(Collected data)

BEGIN

# TetR/AcrR family transcriptional regulator, repressor of the mexAB-oprM multidrug resistance operon
KEGG ortholog K18135
Symbol: nalD

[Pathways]
- beta-Lactam resistance (map01501)

[Functional classification]
- KEGG Orthology (KO) > Brite Hierarchies > Protein families: genetic information processing > Transcription factors
- Transcription factors > Prokaryotic type > Helix-turn-helix > TetR/AcrR family

[Genes in model organisms]
- Pseudomonas aeruginosa PAO1: nalD

[Cross-references]
- COG: COG1309

[References]
- Morita Y et al. nalD encodes a second repressor of the mexAB-oprM multidrug efflux operon of Pseudomonas aeruginosa. J Bacteriol 188:8649-54 (2006) doi:10.1128/JB.01342-06
PPM1F: pathway-derived functional interactions
Reactome functional interaction network. Organism: Homo sapiens.

- PPM1F acts on [catalysis] CAMK1, CAMK2A, CAMK2B, CAMK2D, CAMK2G.
- PPM1F is acted on by [expression control] BCL3, CTCF, CTCFL, ETS1, GATA2, HDAC2, RAD21, SIN3A, SPI1, STAT1.
- PPM1F is functionally linked, without direction, to [same reaction] CALM3.
Long-chain-fatty-acid-CoA ligase | ATP_C10H16N5O13P3 + palmitate_C16H32O2 + coenzyme A_C21H36N7O16P3S -> H2O_H2O + AMP_C10H14N5O7P + palmitoyl-CoA_C37H66N7O17P3S + diphosphate_H4O7P2 | cytosol | 6.2.1.3 | AO090011000642 | -
Long-chain-fatty-acid-CoA ligase | ATP_C10H16N5O13P3 + palmitate_C16H32O2 + coenzyme A_C21H36N7O16P3S -> H2O_H2O + AMP_C10H14N5O7P + palmitoyl-CoA_C37H66N7O17P3S + diphosphate_H4O7P2 | cytosol | 6.2.1.3 | AO090102000634 | -
Long-chain-fatty-acid-CoA ligase | ATP_C10H16N5O13P3 + palmitate_C16H32O2 + coenzyme A_C21H36N7O16P3S -> H2O_H2O + AMP_C10H14N5O7P + palmitoyl-CoA_C37H66N7O17P3S + diphosphate_H4O7P2 | cytosol | 6.2.1.3 | AO090038000487 | -
Long-chain-fatty-acid-CoA ligase | ATP_C10H16N5O13P3 + palmitate_C16H32O2 + coenzyme A_C21H36N7O16P3S -> H2O_H2O + AMP_C10H14N5O7P + palmitoyl-CoA_C37H66N7O17P3S + diphosphate_H4O7P2 | cytosol | 6.2.1.3 | AO090023000529 | -
Long-chain-fatty-acid-CoA ligase | ATP_C10H16N5O13P3 + coenzyme A_C21H36N7O16P3S + hexadecenoate_C16H29O2 -> H2O_H2O + AMP_C10H14N5O7P + hexadecenoyl-CoA_C37H64N7O17P3S + diphosphate_H4O7P2 | cytosol | 6.2.1.3 | AO090102000634 | -
Long-chain-fatty-acid-CoA ligase | ATP_C10H16N5O13P3 + coenzyme A_C21H36N7O16P3S + hexadecenoate_C16H29O2 -> H2O_H2O + AMP_C10H14N5O7P + hexadecenoyl-CoA_C37H64N7O17P3S + diphosphate_H4O7P2 | cytosol | 6.2.1.3 | AO090102000633 | -
Long-chain-fatty-acid-CoA ligase | ATP_C10H16N5O13P3 + coenzyme A_C21H36N7O16P3S + myristate_C14H28O2 -> H2O_H2O + AMP_C10H14N5O7P + diphosphate_H4O7P2 + myristoyl-CoA_C35H62N7O17P3S | cytosol | 6.2.1.3 | AO090023000529 | -
Long-chain-fatty-acid-CoA ligase | ATP_C10H16N5O13P3 + coenzyme A_C21H36N7O16P3S + myristate_C14H28O2 -> H2O_H2O + AMP_C10H14N5O7P + diphosphate_H4O7P2 + myristoyl-CoA_C35H62N7O17P3S | cytosol | 6.2.1.3 | AO090011000642 | -
Long-chain-fatty-acid-CoA ligase | ATP_C10H16N5O13P3 + coenzyme A_C21H36N7O16P3S + hexadecadienoate_C16H27O2 -> H2O_H2O + AMP_C10H14N5O7P + diphosphate_H4O7P2 + hexadecadienoyl-CoA_C37H62N7O17P3S | cytosol | 6.2.1.3 | AO090023000529 | -
Long-chain-fatty-acid-CoA ligase | ATP_C10H16N5O13P3 + coenzyme A_C21H36N7O16P3S + hexadecadienoate_C16H27O2 -> H2O_H2O + AMP_C10H14N5O7P + diphosphate_H4O7P2 + hexadecadienoyl-CoA_C37H62N7O17P3S | cytosol | 6.2.1.3 | AO090011000642 | -
Long-chain-fatty-acid-CoA ligase | ATP_C10H16N5O13P3 + coenzyme A_C21H36N7O16P3S + hexadecadienoate_C16H27O2 -> H2O_H2O + AMP_C10H14N5O7P + diphosphate_H4O7P2 + hexadecadienoyl-CoA_C37H62N7O17P3S | cytosol | 6.2.1.3 | AO090102000634 | -
Long-chain-fatty-acid-CoA ligase | ATP_C10H16N5O13P3 + coenzyme A_C21H36N7O16P3S + hexadecadienoate_C16H27O2 -> H2O_H2O + AMP_C10H14N5O7P + diphosphate_H4O7P2 + hexadecadienoyl-CoA_C37H62N7O17P3S | cytosol | 6.2.1.3 | AO090102000633 | -
Long-chain-fatty-acid-CoA ligase | ATP_C10H16N5O13P3 + coenzyme A_C21H36N7O16P3S + stearate_C18H36O2 -> H2O_H2O + AMP_C10H14N5O7P + stearoyl-CoA_C39H70N7O17P3S + diphosphate_H4O7P2 | cytosol | 6.2.1.3 | AO090102000634 | -
Long-chain-fatty-acid-CoA ligase | ATP_C10H16N5O13P3 + coenzyme A_C21H36N7O16P3S + stearate_C18H36O2 -> H2O_H2O + AMP_C10H14N5O7P + stearoyl-CoA_C39H70N7O17P3S + diphosphate_H4O7P2 | cytosol | 6.2.1.3 | AO090102000633 | -
Long-chain-fatty-acid-CoA ligase | ATP_C10H16N5O13P3 + coenzyme A_C21H36N7O16P3S + hexadecadienoate_C16H27O2 -> H2O_H2O + AMP_C10H14N5O7P + diphosphate_H4O7P2 + hexadecadienoyl-CoA_C37H62N7O17P3S | cytosol | 6.2.1.3 | AO090038000487 | -
Long-chain-fatty-acid-CoA ligase | ATP_C10H16N5O13P3 + coenzyme A_C21H36N7O16P3S + hexadecenoate_C16H29O2 -> H2O_H2O + AMP_C10H14N5O7P + hexadecenoyl-CoA_C37H64N7O17P3S + diphosphate_H4O7P2 | cytosol | 6.2.1.3 | AO090038000487 | -
Long-chain-fatty-acid-CoA ligase | ATP_C10H16N5O13P3 + coenzyme A_C21H36N7O16P3S + hexadecenoate_C16H29O2 -> H2O_H2O + AMP_C10H14N5O7P + hexadecenoyl-CoA_C37H64N7O17P3S + diphosphate_H4O7P2 | cytosol | 6.2.1.3 | AO090023000529 | -
Candidate Homo sapiens genes, from OCR of the figure and alias matching: SMAD2, EGFR, SMAD3, SMAD4

Caption: HER2/epidermal growth factor receptor (EGFR) signalling pathway in breast cancer. The HER2/EGFR signalling pathway in breast cancer involves the activation of HER2 and EGFR, which are tyrosine kinase receptors. When these receptors are overexpressed or mutated, they dimerise and activate downstream signalling cascades, including the PI3K/AKT and MAPK pathways. This leads to increased cell proliferation, survival, and metastasis. HER2-positive breast cancers are particularly aggressive but can be targeted with therapies like trastuzumab and pertuzumab, which block HER2 signalling
Paper: Advancements in Understanding the Hide-and-Seek Strategy of Hibernating Breast Cancer Cells and Their Implications in Oncology from a Broader Perspective: A Comprehensive Overview. Aiman Al-Ruwishan, et al. Curr Issues Mol Biol. 2024 Aug;46(8). PMC11352233, F7
Pathway figure: HER2/epidermal growth factor receptor (EGFR) signalling pathway in breast cancer
Formed in:
- L-Serine + indol => H2O + L-Tryptophan (rxn00474, EC 4.2.1.122, 4.2.1.20)
- H2O + L-Tryptophanamide <=> NH3 + L-Tryptophan (rxn00481, EC 3.5.1.57)
- L-Serine + Indoleglycerol phosphate <=> H2O + L-Tryptophan + Glyceraldehyde3-phosphate (rxn01964, EC 4.2.1.20)
- L-Tryptophan [outside] <=> L-Tryptophan [inside] (rxn05222)
- L-Tryptophan [outside] + H+ [outside] <=> L-Tryptophan [inside] + H+ [inside] (rxn05663, EC 2.A.3.1.-)
- H2O + O2 + N-Methyltryptophan <=> H2O2 + Formaldehyde + L-Tryptophan (rxn08965, EC 1.5.3.2)
- L-Methionine + Indolepyruvate <=> L-Tryptophan + 4-methylthio 2-oxobutyrate (rxn11348)
- L-Tryptophan [outside] + H+ [third compartment] <=> L-Tryptophan [inside] + H+ [inside] (rxn12458)
- H2O + Protein-With-N-Terminal-Tryptophans <=> L-Tryptophan + H+ + Peptides (rxn18030, EC 3.4.11.17)
- H2O [inside] + ATP [inside] + L-Tryptophan [outside] => ADP [inside] + Phosphate [inside] + L-Tryptophan [inside] + H+ [inside] (rxn18585, EC 3.6.3.22)
- 3-aminomethylindole => L-Tryptophan (rxn25070)
- L-Serine + C'-(3-Indolyl)-glycerol 3-phosphate <=> H2O + L-Tryptophan + H+ + Glyceraldehyde3-phosphate (rxn30066, EC 4.2.1.20)
- L-Serine + C'-(3-Indolyl)-glycerol 3-phosphate <=> H2O + L-Tryptophan + sn-glycero-3-Phospho-1-inositol (rxn30202)
- ADP [inside] + L-Tryptophan [inside] => ATP [inside] + L-Tryptophan [outside] (rxn34119)
- indol + Dehydroalanine => L-Tryptophan (rxn41531)
- H2O + O2 + Abrine => H2O2 + Formaldehyde + L-Tryptophan (rxn43012, EC 1.5.3.2)
- H2O + Protein-With-N-Terminal-Tryptophans <=> L-Tryptophan + N-Terminal amino acid (rxn46563, EC 3.4.11.17)
- H2O + N-(9Z-octadecenoyl)-L-tryptophan <=> L-Tryptophan + Oleate (rxn55622)
- H2O + H+ + an N-(fatty acyl)-L-tryptophan <=> Carboxylic acid + L-Tryptophan (rxn55623)
- L-Kynurenine + Indolepyruvate => H2O + L-Tryptophan + Kynurenate (rxn56008)
- L-Kynurenine + Indolepyruvate <=> L-Tryptophan + 4-(2-Aminophenyl)-2,4-dioxobutanoate (rxn56009)
- L-Tryptophan [inside] + Na+ [inside] <=> L-Tryptophan [outside] + Na+ [outside] (rxn56495)
Consumed in:
- H2O + L-Tryptophan <=> NH3 + Pyruvate + indol (rxn00473, EC 4.1.99.1)
- H2O + NAD + L-Tryptophan <=> NADH + NH3 + H+ + Indolepyruvate (rxn00475, EC 1.4.1.19)
- H2O + NADP + L-Tryptophan <=> NADPH + NH3 + H+ + Indolepyruvate (rxn00476, EC 1.4.1.19)
- H2O + O2 + L-Tryptophan => NH3 + H2O2 + Indolepyruvate (rxn00477, EC 1.4.3.2)
- O2 + L-Tryptophan => N-Formylkynurenine (rxn00478, EC 1.13.11.11, 1.13.11.52)
- O2 + L-Tryptophan => H2O + CO2 + Indole-3-acetamide (rxn00479, EC 1.13.12.3)
- O2 + L-Tryptophan + H+ => CO2 + NH3 + 3-Indoleglycolaldehyde (rxn00480, EC 1.13.99.3)
- S-Adenosyl-L-methionine + L-Tryptophan <=> S-Adenosyl-homocysteine + H+ + Abrine (rxn00482)
- 2-Oxoglutarate + L-Tryptophan <=> L-Glutamate + Indolepyruvate (rxn00483, EC 2.6.1.27)
- L-Tryptophan + H+ => CO2 + Tryptamine (rxn00484, EC 4.1.1.105, 4.1.1.28)
- L-Tryptophan + Phenylpyruvate <=> L-Phenylalanine + Indolepyruvate (rxn01002, EC 2.6.1.28)
- L-Tryptophan + DMAPP => PPi + 4-(3-Methylbut-2-enyl)-L-tryptophan (rxn01212, EC 2.5.1.34)
- O2 + L-Tryptophan + Tetrahydrobiopterin => H2O + Dihydrobiopterin + 5-Hydroxy-L-tryptophan (rxn01325, EC 1.14.16.4)
- L-Tryptophan + DMAPP => PPi + Dimethylallyltryptophan (rxn02109, EC 2.5.1.34)
- O2 + L-Tryptophan => H2O2 + alpha,beta-Didehydrotryptophan (rxn03627, EC 1.3.3.10)
- O2 + L-Tryptophan + Tetrahydrobiopterin => 5-Hydroxy-L-tryptophan + 4a-Hydroxytetrahydrobiopterin (rxn04991, EC 1.14.16.4)
- 0.4928 L-Glutamate + 0.7723 Glycine + 0.5051 L-Alanine + 0.6114 L-Lysine + 0.2801 L-Aspartate + 0.3653 L-Arginine + 0.4928 L-Glutamine + 0.4091 L-Serine + 0.2145 L-Methionine + 0.1028 L-Tryptophan + 0.3329 L-Phenylalanine + 0.2097 L-Tyrosine + 0.1073 L-Cysteine + 0.6555 L-Leucine + 0.1546 L-Histidine + 0.3041 L-Proline + 0.2801 L-Asparagine + 0.5807 L-Valine + 0.3526 L-Threonine + 0.5107 L-Isoleucine <=> Protein (rxn05296)
- ATP + L-Tryptophan + tRNA(Trp) <=> PPi + AMP + H+ + L-Tryptophanyl-tRNA(Trp) (rxn06448, EC 6.1.1.2)
- ATP + L-Alanine + L-Tryptophan <=> ADP + Phosphate + H+ + Ala-Trp (rxn09923)
- ATP + L-Serine + L-Tryptophan <=> ADP + Phosphate + H+ + Ser-Trp (rxn09924)
- L-Tryptophan + 4MOP <=> L-Leucine + Indolepyruvate (rxn11202)
- L-Tryptophan + 3MOP <=> Indolepyruvate + L-Isoleucine (rxn11203)
- L-Tryptophan + 4-methylthio 2-oxobutyrate => L-Methionine + p-hydroxyphenylpyruvate (rxn11204)
- L-Tryptophan + p-hydroxyphenylpyruvate <=> L-Tyrosine + Indolepyruvate (rxn11205)
- 430.6 ATP + 3.6 L-Glutamate + 9.2 Glycine + 8.6 L-Alanine + 7.2 L-Lysine + 3.1 L-Aspartate + 4.1 L-Arginine + 6.4 L-Glutamine + 5.1 L-Serine + 2.5 L-Methionine + 1.7 L-Tryptophan + 3.8 L-Phenylalanine + 2.7 L-Tyrosine + 3.4 L-Cysteine + 8.7 L-Leucine + 1.5 L-Histidine + 3.5 L-Proline + 5.9 L-Asparagine + 7.2 L-Valine + 5.6 L-Threonine + 6.1 L-Isoleucine <=> 430.6 ADP + 430.6 Phosphate + 100 PROT (rxn11295)
- NADPH + O2 + L-Tryptophan <=> H2O + NADP + CO2 + H+ + Indole-3-acetaldoxime (rxn11697, EC 1.14.13.-)
- ATP + L-Tryptophan + tRNA <=> PPi + AMP + L-Tryptophanyl-tRNA(Trp) (rxn13033)
- ATP [inside] + L-Tryptophan [outside] + tRNA(Trp) [inside] <=> PPi [inside] + AMP [inside] + H+ [inside] + L-Tryptophanyl-tRNA(Trp) [inside] (rxn13170)
- 2 NADPH + 2 O2 + L-Tryptophan + 2 H+ => 3 H2O + 2 NADP + CO2 + 3-Indoleacetaldoxime (rxn14002, EC 1.14.13.125)
- S-Adenosyl-L-methionine + L-Tryptophan <=> S-Adenosyl-homocysteine + H+ + L-2-Methyltryptophan (rxn15744, EC 2.1.1.106)
- O2 + L-Tryptophan + H+ + Cl- + FADH2 => 2 H2O + FAD + 7-Chloro-L-tryptophan (rxn16414, EC 1.14.14.7, 1.14.19.9)
- NADPH + O2 + L-Tryptophan => H2O + NADP + N-Hydroxy-L-tryptophan (rxn16426, EC 1.14.13.125)
- L-Tryptophan + DMAPP => PPi + 7-(3-Methylbut-2-enyl)-L-tryptophan (rxn16482, EC 2.5.1.80)
- Pyruvate + L-Tryptophan <=> L-Alanine + Indolepyruvate (rxn20881, EC 2.6.1.-, 2.6.1.99)
- ATP + L-Tryptophan + Indoleacetate <=> PPi + AMP + H+ + IAA-Trp (rxn20907, EC 6.3.-.-)
- O2 + L-Tryptophan => H2O2 + 2-imino-3-(indol-3-yl)propanoate (rxn21218, EC 1.4.3.-, 1.4.3.23)
- FAD + L-Tryptophan + H+ + Cl- <=> FADH2 + 5-chloro-L-tryptophan (rxn21402, EC 1.3.98.-)
- O2 + L-Tryptophan + 3 H+ => H2O + CO2 + NH3 + Indoleacetaldehyde (rxn24070, EC 1.13.99.3)
- O2 + L-Tryptophan => N-Formyl-L-kynurenine (rxn25059, EC 1.13.11.11, 1.13.11.52)
- ATP + L-Tryptophan + TRP-tRNAs <=> PPi + AMP + 2 H+ + Charged-TRP-tRNAs (rxn27394, EC 6.1.1.2)
- O2 + L-Tryptophan + TETRA-H-BIOPTERIN => 5-HTP + 4alpha-hydroxy-5,6,7,8-tetrahydrobiopterin (rxn27395, EC 1.14.16.4)
- H2O + L-Tryptophan + NAD-P-OR-NOP <=> NH3 + H+ + Indolepyruvate + NADH-P-OR-NOP (rxn27396, EC 1.4.1.19)
- L-Tryptophan + PC00007 <=> CPLX-125 (rxn28634)
- NADPH + O2 + L-Tryptophan => NADP + CO2 + 3-Indoleacetaldoxime (rxn30786)
- 0.378 L-Glutamate + 0.74 Glycine + 0.624 L-Alanine + 0.38 L-Lysine + 0.417 L-Aspartate + 0.319 L-Arginine + 0.529 L-Serine + 0.372 L-Methionine + 0.272 L-Tryptophan + 0.336 L-Phenylalanine + 0.307 L-Tyrosine + 0.423 L-Leucine + 0.358 L-Histidine + 0.483 L-Proline + 0.474 L-Valine + 0.467 L-Threonine + 0.423 L-Isoleucine + 0.231 L-Cystine <=> Amino acid (rxn31586)
- 1.527 L-Glutamate + 0.044 Glycine + 1.153 L-Alanine + 5.7e-05 L-Lysine + 0.414 L-Aspartate + 0.096 L-Arginine + 0.612 L-Serine + 0.123 L-Methionine + 0.004 L-Tryptophan + 0.313 L-Phenylalanine + 0.244 L-Tyrosine + 1.509 L-Leucine + 0.091 L-Histidine + 0.762 L-Proline + 0.249 L-Valine + 0.175 L-Threonine + 0.464 L-Isoleucine + 0.031 L-Cystine <=> Protein (rxn31601)
- NADPH + O2 + L-Tryptophan => H2O + NADP + ADP + CO2 + 3-Indoleacetaldoxime (rxn31729, EC 1.14.13.-)
- NADPH + O2 + L-Tryptophan => H2O + NADP + CO2 + H+ + 3-Indoleacetaldoxime (rxn32337, EC 1.14.13.-)
- L-Tryptophan <=> L-Tryptophan_biomass (rxn34292)
- NADPH + O2 + L-Tryptophan + H+ => H2O + NADP + 9-N-hydroxy-L-tryptophan (rxn42002)
- 3 ATP + L-Tryptophan + 2 Anthranilate => H2O + 3 PPi + 3 AMP + H+ + (7S)-7-(1H-Indol-3-ylmethyl)quinazolino[3,2-d][1,4]benzodiazepine-6,9(7H,14H)-dione (rxn42162)
- 2 ATP + L-Tryptophan + L-Histidine => 2 PPi + 2 AMP + 2 H+ + HTD (rxn42181)
- O2 + L-Tryptophan + H+ + Cl- + FADH2 => 2 H2O + FAD + 5-chloro-L-tryptophan (rxn42431, EC 1.14.19.58)
- L-Tryptophan + D-Ribulose5-phosphate => H2O + Phosphate + Formaldehyde + H+ + Acetol + (2S)-3-(1H-indol-3-yl)-2-isocyanopropanoate (rxn42838, EC 4.1.99.25)
- 2 O2 + L-Tryptophan + 2 Reduced flavin <=> 3 H2O + CO2 + 2 H+ + 3-Indoleacetaldoxime + 2 Flavin (rxn43101, EC 1.14.14.156)
- 2 ATP + L-Tryptophan + Anthranilate => 2 ADP + 2 Phosphate + H+ + (R)-benzodiazepine dione (rxn44014)
- ATP + L-Tryptophan + ACP <=> PPi + AMP + Trp-Tryptophanyl-Carrier-Proteins (rxn44342, EC 6.2.1.af)
- O2 + L-Tryptophan + H+ + Donor-H2 <=> H2O + CO2 + NH3 + Indoleacetaldehyde + Acceptor (rxn44398)
- 3 ATP + L-Tryptophan + 2 Anthranilate => H2O + 3 PPi + 3 AMP + H+ + (7S)-7-(1H-Indol-3-ylmethyl)-6,7-dihydroquinazolino[3,2-a][1,4]benzodiazepine-5,13-dione (rxn44463)
- ATP + NADPH + L-Tryptophan + H+ + CPD-17434 <=> H2O + NADP + PPi + AMP + ACP + prochaetoglobosin I (rxn44498)
- 3 ATP + L-Alanine + L-Tryptophan + Anthranilate => H2O + 3 PPi + 3 AMP + 2 H+ + ardeemin FQ (rxn44718)
- 3 ATP + L-Alanine + L-Tryptophan + Anthranilate => H2O + 3 PPi + 3 AMP + 2 H+ + FQF (rxn45375)
- O2 + L-Tryptophan + Tetrahydrobiopterin => 5-HTP + 4alpha-hydroxy-5,6,7,8-tetrahydrobiopterin (rxn45418, EC 1.14.16.4)
- ATP + L-Tryptophan + H+ => PPi + (L-tryptophanyl)adenylate (rxn45639)
- O2 + L-Tryptophan + H+ + Cl- + FADH2 => 2 H2O + FAD + 6-chloro-L-tryptophan (rxn45898)
- L-Tryptophan <=> NH3 + 3-(3-indolyl)acrylic acid (rxn46130, EC 4.3.1.31)
- Pyruvate + L-Tryptophan => L-Alanine (rxn46162, EC 2.6.1.99)
- 2 ATP + L-Tryptophan + L-Proline => 2 ADP + 2 Phosphate + 2 H+ + Brevianamide F (rxn46398)
- ATP + L-Tryptophan + TRP-tRNAs <=> PPi + AMP (rxn46484, EC 6.1.1.2)
- ATP + L-Tryptophan + Acetoacetyl-ACP <=> PPi + AMP + 2 H+ + ACP + alpha-acetyl-gamma-(beta-indolyl)methyltetramate (rxn46796)
- O2 + L-Tryptophan + Reduced flavin <=> H2O + 2 H+ + Flavin + N-Hydroxy-L-tryptophan (rxn46851)
- 2 NADPH + L-Methionine + L-Tryptophan + 3 H+ + L-Valine <=> 2 H2O + 2 NADP + Homocysteine + N-methyl-L-valyl-L-tryptophanol (rxn47279)
- O2 + L-Tryptophan + reduced [NADPH--hemoprotein reductase] <=> H2O + 2 H+ + N-Hydroxy-L-tryptophan + oxidized [NADPH--hemoprotein reductase] (rxn49662)
- 2 O2 + L-Tryptophan + 2 reduced [NADPH--hemoprotein reductase] <=> 3 H2O + CO2 + 2 H+ + 3-Indoleacetaldoxime + 2 oxidized [NADPH--hemoprotein reductase] (rxn50164)
- 2 ATP + L-Tryptophan + L-Proline => 2 PPi + 2 AMP + 2 H+ + Brevianamide F (rxn50445)
- L-Tryptophan <=> D-Tryptophan (rxn54887)
- ATP + L-Tryptophan + holo-[peptidyl-carrier protein] <=> PPi + AMP + L-tryptophyl-[peptidyl-carrier protein] (rxn55127)
- 2 ATP + NADPH + L-Tryptophan + L-Proline => H2O + NADP + 2 PPi + 2 AMP + H+ + (S)-3-(indol-3-ylmethyl)-6,7,8,8a-tetrahydropyrrolo[1,2-a]pyrazin-1-one (rxn55230)
- H2O + ATP + L-Tryptophan => PPi + AMP + H+ + D-Tryptophan (rxn55556)
- Acetyl-CoA + L-Tryptophan + Malonyl-CoA <=> H2O + 2 CoA + CO2 + alpha-acetyl-gamma-(beta-indolyl)methyltetramate (rxn56194)
- Glyoxalate + L-Tryptophan => Glycine + Indolepyruvate (rxn56666)
- O2 + L-Tryptophan => H2O2 + (2S)-2-amino-3-[(3Z)-indol-3-ylidene]propanoate (rxn57170)
- O2 + L-Tryptophan + Tetrahydropteridine <=> 5-HTP + a 4a-hydroxytetrahydropteridine (rxn57259)
- L-Tryptophan + anthraniloyl-[AnaPS NRPS] <=> H2O + (R)-benzodiazepine dione + an [aryl-carrier-protein] domain within AnaPS NRPS (rxn58120)
- 2 H2O + 2 O2 + L-Tryptophan + H+ => CO2 + NH3 + 2 H2O2 + 3-Indoleglycolaldehyde (rxn58760)
- ATP + L-Tryptophan + Anthranilate => H2O + PPi + AMP + (R)-benzodiazepine dione (rxn58839)
- H2O + O2 + L-Tryptophan + H+ => CO2 + NH3 + H2O2 + Indoleacetaldehyde (rxn59490)
OPTN (Homo sapiens): relations recorded in PhosphoSitePlus

OPTN has its phosphorylation controlled by IKBKB [PMID 21862579, 22617229, 23312004, 26365381, 27035970, 27251275]; PLK1 [PMID 18212344, 19651622, 19664994, 20166139, 21617041, 21712546 and 19 more]; TBK1 [PMID 18212344, 19581576, 19651622, 19664994, 20166139, 21617041 and 20 more].
allene-oxide cyclase
EC 5.3.99.6
Class: Isomerases > Intramolecular oxidoreductases > Other intramolecular oxidoreductases
Systematic name: (9Z)-(13S)-12,13-epoxyoctadeca-9,11,15-trienoate isomerase (cyclizing)

Reaction:
- (9Z)-(13S)-12,13-epoxyoctadeca-9,11,15-trienoate = (15Z)-12-oxophyto-10,15-dienoate

Reactions in KEGG:
- (9Z,15Z)-(13S)-12,13-Epoxyoctadeca-9,11,15-trienoic acid <=> (9S,13S,15Z)-12-Oxophyto-10,15-dienoate (R03402)

Substrates:
- (9Z)-(13S)-12,13-epoxyoctadeca-9,11,15-trienoate

Products:
- (15Z)-12-oxophyto-10,15-dienoate

Pathways:
- alpha-Linolenic acid metabolism (map00592)
- Metabolic pathways (map01100)
- Biosynthesis of secondary metabolites (map01110)

Comment:
- Allene oxides formed by the action of EC 4.2.1.92 hydroperoxide dehydratase, are converted into cyclopentenone derivatives.

Orthologs:
- allene oxide cyclase (AOC, K10525): Arabidopsis AOC4, AOC1, AOC2, AOC3

History:
- EC 5.3.99.6 created 1992

References:
- Hamberg M. Biosynthesis of 12-oxo-10,15(Z)-phytodienoic acid: identification of an allene oxide cyclase. Biochem Biophys Res Commun 156:543-50 (1988) PMID:3178850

END

▶ [WHAT THIS TASK INVOLVES]:
Go through the data above and count the lines that hold "Adenosyl". Respond with the number and no other words.

▶ [ANSWER SPACE]:
2